> _ENTRIES PROVIDED_:

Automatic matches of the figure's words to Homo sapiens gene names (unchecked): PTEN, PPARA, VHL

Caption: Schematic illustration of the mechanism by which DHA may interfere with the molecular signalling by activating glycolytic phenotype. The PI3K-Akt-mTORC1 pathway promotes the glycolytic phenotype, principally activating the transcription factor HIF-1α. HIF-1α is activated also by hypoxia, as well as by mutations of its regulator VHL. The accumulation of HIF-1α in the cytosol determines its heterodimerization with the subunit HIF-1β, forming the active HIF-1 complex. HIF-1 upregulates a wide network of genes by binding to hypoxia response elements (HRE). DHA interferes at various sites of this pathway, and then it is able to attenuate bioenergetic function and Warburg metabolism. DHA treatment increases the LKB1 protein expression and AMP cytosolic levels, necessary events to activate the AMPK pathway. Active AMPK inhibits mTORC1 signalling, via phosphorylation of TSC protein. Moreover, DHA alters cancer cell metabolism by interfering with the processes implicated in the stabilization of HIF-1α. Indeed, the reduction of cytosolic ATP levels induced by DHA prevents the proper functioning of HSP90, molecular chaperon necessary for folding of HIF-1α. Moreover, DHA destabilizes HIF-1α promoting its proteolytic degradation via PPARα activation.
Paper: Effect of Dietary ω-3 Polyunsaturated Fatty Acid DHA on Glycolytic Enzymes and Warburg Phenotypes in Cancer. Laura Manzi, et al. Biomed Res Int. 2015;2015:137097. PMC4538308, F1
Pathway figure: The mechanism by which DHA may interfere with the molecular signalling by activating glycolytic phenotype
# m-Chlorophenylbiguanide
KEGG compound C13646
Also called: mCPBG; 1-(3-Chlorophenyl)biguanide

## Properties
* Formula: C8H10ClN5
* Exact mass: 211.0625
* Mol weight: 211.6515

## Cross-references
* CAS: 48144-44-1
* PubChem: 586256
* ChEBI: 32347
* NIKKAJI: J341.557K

> _AIM OF THE EXERCISE_:
Copy every line in the listing above where the string "figure" turns up.

> _COMPLETED TASK_:
Automatic matches of the figure's words to Homo sapiens gene names (unchecked): PTEN, PPARA, VHL
Pathway figure: The mechanism by which DHA may interfere with the molecular signalling by activating glycolytic phenotype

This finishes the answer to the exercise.